でも、小三治さんがバイクのために借りた駐車場にすみついてしまったホームレスの吉田(井上だったかな?)さんのことは妙に鮮明だったりする。

洗濯物とか干してしまうものだから追い出そうとして、話すうちに「しょうがねなあ」と言いながら情が移って仲良くなってしまう。観察力とフラットな視線が生きていて、やはりおもしろい話に仕立てるのがうまい。

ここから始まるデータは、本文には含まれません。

PGSA120: Phosphatidylglycerol synthase (n-C12:0) | CDP-1,2-didodecanoylglycerol + Glycerol 3-phosphate → CMP + H+ + Phosphatidylglycerophosphate (didodecanoyl, n-C12:0) | cytosol | 2.7.8.5 | SEEE1457_RS33105 | -
PGPP120: phosphatidylglycerol phosphate phosphatase (n-C14:0) | H2O + Phosphatidylglycerophosphate (didodecanoyl, n-C12:0) → Phosphatidylglycerol (didodecanoyl, n-C12:0) + phosphate | cytosol | 3.1.3.27 | SEEE1457_RS29570 or SEEE1457_RS34360 | -
PSSA120: Phosphatidylserine syntase (n-C12:0) | CDP-1,2-didodecanoylglycerol + L-serine → CMP + H+ + phosphatidylserine (didodecanoyl, n-C12:0) | cytosol | 2.7.8.8 | SEEE1457_RS43320 | -
PSD120: Phosphatidylserine decarboxylase (n-C12:0) | H+ + phosphatidylserine (didodecanoyl, n-C12:0) → CO2 + phosphatidylethanolamine (didodecanoyl, n-C12:0) | cytosol | 4.1.1.65 | SEEE1457_RS41805 | -
LPLIPAL1A120: Lysophospholipase L1 (2-acylglycerophosphotidate, n-C12:0) | 1-acyl-sn-glycerol 3-phosphate(2-) + H2O → laurate + Glycerol 3-phosphate + H+ | cytosol | 3.1.1.5 | SEEE1457_RS42760 | -
G3PAT140: glycerol-3-phosphate acyltransferase (C14:0) | Glycerol 3-phosphate + Myristoyl-ACP (n-C14:0ACP) → 1-tetradecanoyl-sn-glycerol 3-phosphate + acyl carrier protein | cytosol | 2.3.1.15 | SEEE1457_RS41270 or (SEEE1457_RS43435 and SEEE1457_RS37015) | -
AGPAT140: 1-tetradecanoyl-sn-glycerol 3-phosphate O-acyltransferase (n-C14:0) | 1-tetradecanoyl-sn-glycerol 3-phosphate + Myristoyl-ACP (n-C14:0ACP) → acyl carrier protein + 1,2-ditetradecanoyl-sn-glycerol 3-phosphate | cytosol | 2.3.1.51 | SEEE1457_RS43600 | -
LPLIPAL1A140: Lysophospholipase L1 (2-acylglycerophosphotidate, n-C14:0) | 1-tetradecanoyl-sn-glycerol 3-phosphate + H2O → Glycerol 3-phosphate + H+ + tetradecanoate (n-C14:0) | cytosol | 3.1.1.5 | SEEE1457_RS42760 | -
G3PAT141: glycerol-3-phosphate acyltransferase (C14:1) | Glycerol 3-phosphate + cis-tetradec-7-enoyl-[acyl-carrier protein] (n-C14:1) → 1-tetradec-7-enoyl-sn-glycerol 3-phosphate + acyl carrier protein | cytosol | 2.3.1.15 | SEEE1457_RS41270 or (SEEE1457_RS37015 and SEEE1457_RS43435) | -
AGPAT141: 1-tetradec-7-enoyl-sn-glycerol 3-phosphate O-acyltransferase (n-C14:1) | 1-tetradec-7-enoyl-sn-glycerol 3-phosphate + cis-tetradec-7-enoyl-[acyl-carrier protein] (n-C14:1) → acyl carrier protein + 1,2-ditetradec-7-enoyl-sn-glycerol 3-phosphate | cytosol | 2.3.1.51 | SEEE1457_RS43600 | -
DASYN141: CDP-diacylglycerol synthetase (n-C14:1) | CTP + H+ + 1,2-ditetradec-7-enoyl-sn-glycerol 3-phosphate → CDP-1,2-ditetradec-7-enoylglycerol + Diphosphate | cytosol | 2.7.7.41 | SEEE1457_RS26685 | -
CDAPPA141: CDP-Diacylglycerol pyrophostatase (n-C14:1) | CDP-1,2-ditetradec-7-enoylglycerol + H2O → CMP + 2 H+ + 1,2-ditetradec-7-enoyl-sn-glycerol 3-phosphate | cytosol | 3.6.1.26 | SEEE1457_RS40720 | -
PGSA141: Phosphatidylglycerol synthase (n-C14:1) | CDP-1,2-ditetradec-7-enoylglycerol + Glycerol 3-phosphate → CMP + H+ + Phosphatidylglycerophosphate (ditetradec-7-enoyl, n-C14:1) | cytosol | 2.7.8.5 | SEEE1457_RS33105 | -
PGPP141: phosphatidylglycerol phosphate phosphatase (n-C14:1) | H2O + Phosphatidylglycerophosphate (ditetradec-7-enoyl, n-C14:1) → Phosphatidylglycerol (ditetradec-7-enoyl, n-C14:1) + phosphate | cytosol | 3.1.3.27 | SEEE1457_RS29570 or SEEE1457_RS34360 | -
PSSA141: Phosphatidylserine syntase (n-C14:1) | CDP-1,2-ditetradec-7-enoylglycerol + L-serine → CMP + H+ + phosphatidylserine (ditetradec-7-enoyl, n-C14:1) | cytosol | 2.7.8.8 | SEEE1457_RS43320 | -
PSD141: Phosphatidylserine decarboxylase (n-C14:1) | H+ + phosphatidylserine (ditetradec-7-enoyl, n-C14:1) → CO2 + phosphatidylethanolamine (ditetradec-7-enoyl, n-C14:1) | cytosol | 4.1.1.65 | SEEE1457_RS41805 | -
LPLIPAL1A141: Lysophospholipase L1 (2-acylglycerophosphotidate, n-C14:1) | 1-tetradec-7-enoyl-sn-glycerol 3-phosphate + H2O → Glycerol 3-phosphate + H+ + tetradecenoate (n-C14:1) | cytosol | 3.1.1.5 | SEEE1457_RS42760 | -
G3PAT160: glycerol-3-phosphate acyltransferase (C16:0) | Glycerol 3-phosphate + Palmitoyl-ACP (n-C16:0ACP) → 1-hexadecanoyl-sn-glycerol 3-phosphate + acyl carrier protein | cytosol | 2.3.1.15 | SEEE1457_RS41270 or (SEEE1457_RS37015 and SEEE1457_RS43435) | -
ACOAAGPAT160: palmitoyl-1-acylglycerol-3-phosphate O-acyltransferase | 1-hexadecanoyl-sn-glycerol 3-phosphate + Palmitoyl-CoA (n-C16:0CoA) → CoA + 1,2-dihexadecanoyl-sn-glycerol 3-phosphate | cytosol | 2.3.1.51 | SEEE1457_RS43600 | -
DASYN160: CDP-diacylglycerol synthetase (n-C16:0) | CTP + H+ + 1,2-dihexadecanoyl-sn-glycerol 3-phosphate → CDP-1,2-dihexadecanoylglycerol + Diphosphate | cytosol | 2.7.7.41 | SEEE1457_RS26685 | -
CDAPPA160: CDP-Diacylglycerol pyrophostatase (n-C16:0) | CDP-1,2-dihexadecanoylglycerol + H2O → CMP + 2 H+ + 1,2-dihexadecanoyl-sn-glycerol 3-phosphate | cytosol | 3.6.1.26 | SEEE1457_RS40720 | -
PGSA160: Phosphatidylglycerol synthase (n-C16:0) | CDP-1,2-dihexadecanoylglycerol + Glycerol 3-phosphate → CMP + H+ + Phosphatidylglycerophosphate (dihexadecanoyl, n-C16:0) | cytosol | 2.7.8.5 | SEEE1457_RS33105 | -
PGPP160: phosphatidylglycerol phosphate phosphatase (n-C16:0) | H2O + Phosphatidylglycerophosphate (dihexadecanoyl, n-C16:0) → Phosphatidylglycerol (dihexadecanoyl, n-C16:0) + phosphate | cytosol | 3.1.3.27 | SEEE1457_RS29570 or SEEE1457_RS34360 | -
PSSA160: Phosphatidylserine syntase (n-C16:0) | CDP-1,2-dihexadecanoylglycerol + L-serine → CMP + H+ + phosphatidylserine (dihexadecanoyl, n-C16:0) | cytosol | 2.7.8.8 | SEEE1457_RS43320 | -
PSD160: Phosphatidylserine decarboxylase (n-C16:0) | H+ + phosphatidylserine (dihexadecanoyl, n-C16:0) → CO2 + phosphatidylethanolamine (dihexadecanoyl, n-C16:0) | cytosol | 4.1.1.65 | SEEE1457_RS41805 | -
AGPAT160: 1-hexadecanoyl-sn-glycerol 3-phosphate O-acyltransferase (n-C16:0) | 1-hexadecanoyl-sn-glycerol 3-phosphate + Palmitoyl-ACP (n-C16:0ACP) → acyl carrier protein + 1,2-dihexadecanoyl-sn-glycerol 3-phosphate | cytosol | 2.3.1.51 | SEEE1457_RS43600 | -
LPLIPAL1A160: Lysophospholipase L1 (2-acylglycerophosphotidate, n-C16:0) | 1-hexadecanoyl-sn-glycerol 3-phosphate + H2O → Glycerol 3-phosphate + H+ + Hexadecanoate (n-C16:0) | cytosol | 3.1.1.5 | SEEE1457_RS42760 | -
G3PAT161: glycerol-3-phosphate acyltransferase (C16:1) | Glycerol 3-phosphate + cis-hexadec-9-enoyl-[acyl-carrier protein] (n-C16:1) → 1-hexadec-9-enoyl-sn-glycerol 3-phosphate + acyl carrier protein | cytosol | 2.3.1.15 | SEEE1457_RS41270 or (SEEE1457_RS43435 and SEEE1457_RS37015) | -
TBepimetabat3475Balanced (celawson87/reverseEcology): Branched-Chain Amino Acid Biosynthesis|Leucine Biosynthesis
Organism: an organism or community that the file does not name
4 reactions and 4 genes.

reaction | equation | compartment | EC | gene rule | PMID
rxn00902: 3-Carboxy-3-hydroxy-4-methylpentanoate 3-methyl-2-oxobutanoate-lyase | CoA + H+ + 2-Isopropylmalate → Acetyl-CoA + H2O + 3-Methyl-2-oxobutanoate | cytoplasm | 2.3.3.13, 4.1.3.12 | kb|g.236063.CDS.359 | -
rxn03062: 3-Isopropylmalate:NAD+ oxidoreductase | NAD + 3-Isopropylmalate ⇌ H+ + NADH + 2-isopropyl-3-oxosuccinate | cytoplasm | 1.1.1.85 | kb|g.236063.CDS.842 | -
rxn02789: 2-Isopropylmalate hydro-lyase | 2-Isopropylmalate ⇌ H2O + 2-Isopropylmaleate | cytoplasm | 4.2.1.33 | kb|g.236063.CDS.71 or kb|g.236063.CDS.70 | -
rxn02811: 3-Isopropylmalate hydro-lyase | 3-Isopropylmalate ⇌ H2O + 2-Isopropylmaleate | cytoplasm | 4.2.1.33 | kb|g.236063.CDS.70 and kb|g.236063.CDS.71 | -
Cardiolipin Biosynthesis CL(i-14:0/19:0/25:0/a-25:0) (PW247456)

Organism: Homo sapiens
Category: Metabolic

Summary:
Cardiolipin (CL) is an important component of the inner mitochondrial membrane where it constitutes about 20% of the total lipid composition. It is essential for the optimal function of numerous enzymes that are involved in mitochondrial energy metabolism (Wikipedia). Cardiolipin biosynthesis occurs mainly in the mitochondria, but there also exists an alternative synthesis route for CDP-diacylglycerol that takes place in the endoplasmic reticulum. This second route may supplement this pathway. All membrane-localized enzymes are coloured dark green in the image. First, dihydroxyacetone phosphate (or glycerone phosphate) from glycolysis is used by the cytosolic enzyme glycerol-3-phosphate dehydrogenase [NAD(+)] to synthesize sn-glycerol 3-phosphate. Second, the mitochondrial outer membrane enzyme glycerol-3-phosphate acyltransferase esterifies an acyl-group to the sn-1 position of sn-glycerol 3-phosphate to form 1-acyl-sn-glycerol 3-phosphate (lysophosphatidic acid or LPA). Third, the enzyme 1-acyl-sn-glycerol-3-phosphate acyltransferase converts LPA into phosphatidic acid (PA or 1,2-diacyl-sn-glycerol 3-phosphate) by esterifying an acyl-group to the sn-2 position of the glycerol backbone. PA is then transferred to the inner mitochondrial membrane to continue cardiolipin synthesis. Fourth, magnesium-dependent phosphatidate cytidylyltransferase catalyzes the conversion of PA into CDP-diacylglycerol. Fifth, CDP-diacylglycerol--glycerol-3-phosphate 3-phosphatidyltransferase synthesizes phosphatidylglycerophosphate (PGP). Sixth, phosphatidylglycerophosphatase and protein-tyrosine phosphatase dephosphorylates PGP to form phosphatidylglycerol (PG). Last, cardiolipin synthase catalyzes the synthesis of cardiolipin by transferring a phosphatidyl group from a second CDP-diacylglycerol to PG. It requires a divalent metal cation cofactor.

Proteins:
Glycerol-3-phosphate dehydrogenase [NAD(+)], cytoplasmic (GPD1, P21695); 1-Acyl-sn-glycerol-3-phosphate acyltransferase epsilon (AGPAT5, Q9NUQ2); Phosphatidate cytidylyltransferase 2 (CDS2, O95674); CDP-diacylglycerol--glycerol-3-phosphate 3-phosphatidyltransferase, mitochondrial (PGS1, Q32NB8); Phosphatidylglycerophosphatase and protein-tyrosine phosphatase 1 (PTPMT1, Q8WUK0); Cardiolipin synthase (CRLS1, Q9UJA2); Glycerol-3-phosphate acyltransferase

Genes in the diagram:
GPAM

Metabolites:
Coenzyme A; Cytidine monophosphate; Cytidine triphosphate; Dihydroxyacetone phosphate; Glycerol 3-phosphate; Hydrogen Ion; Isotetradecanoyl-CoA; LysoPA(i-14:0/0:0); NAD; NADH; Nonadecanoyl-CoA; PG(16:0/16:0); Phosphate; Pyrophosphate; Water

Reactions among these elements:
1. Dihydroxyacetone phosphate + NADH => Glycerol 3-phosphate + NAD; enzyme: Glycerol-3-phosphate dehydrogenase [NAD(+)], cytoplasmic (GPD1)
2. Isotetradecanoyl-CoA + Glycerol 3-phosphate => Coenzyme A + LysoPA(i-14:0/0:0); enzyme: Glycerol-3-phosphate acyltransferase (GPAM)

References:
PMID 16678169, PMID 21173190, PMID 22409430, PMID 18238778, PMID 16460752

「死ぬなら今」という落語があるが、桂枝雀さんの追善式で小三治さんは「うまいことやりやがったよ、こいつ。いい時に死にやがったよ。誰でもここで死にてぇよ。」と言ったそうだ。生前一度だけ「お互い60で死のうな。」と言っていたのだという。江戸っ子の言葉だ。

小三治さんを検索するとこんな言葉が出てくる。

「厳格な教育者の家庭に育ち、周囲の反対を押し切って噺家となる。
天性の素質と師匠の小さん仕込みの確かな芸、
一見無愛想にも見える独特の風貌で語られる噺は、
飄々とした可笑しみのある小三治ならではの味がある」

振り切れてるひとなんだあ、と改めて思う。

まったくもって人生にはいろいろある。

あたしのはなんでこう大変なんだろうと思う日がある。ガードが甘くて、まともに言葉のパンチを食らって、脳震盪を起こしそうな日もある。くそーと思い、なんでそんなことをいわれにゃあならんのか、となさけなさに泣きたくなる日もある。

そんな日に小三治さんを聞いたりする。江戸っ子で職人で威勢がいい八五郎の「いいか、人が言ったと思うから腹がたつ。天が言ったと思え。これすなわち天災だ」なんて言葉が聞こえてくる。

天災はどこへねじこんでいくわけにもいかないからと納得したりする。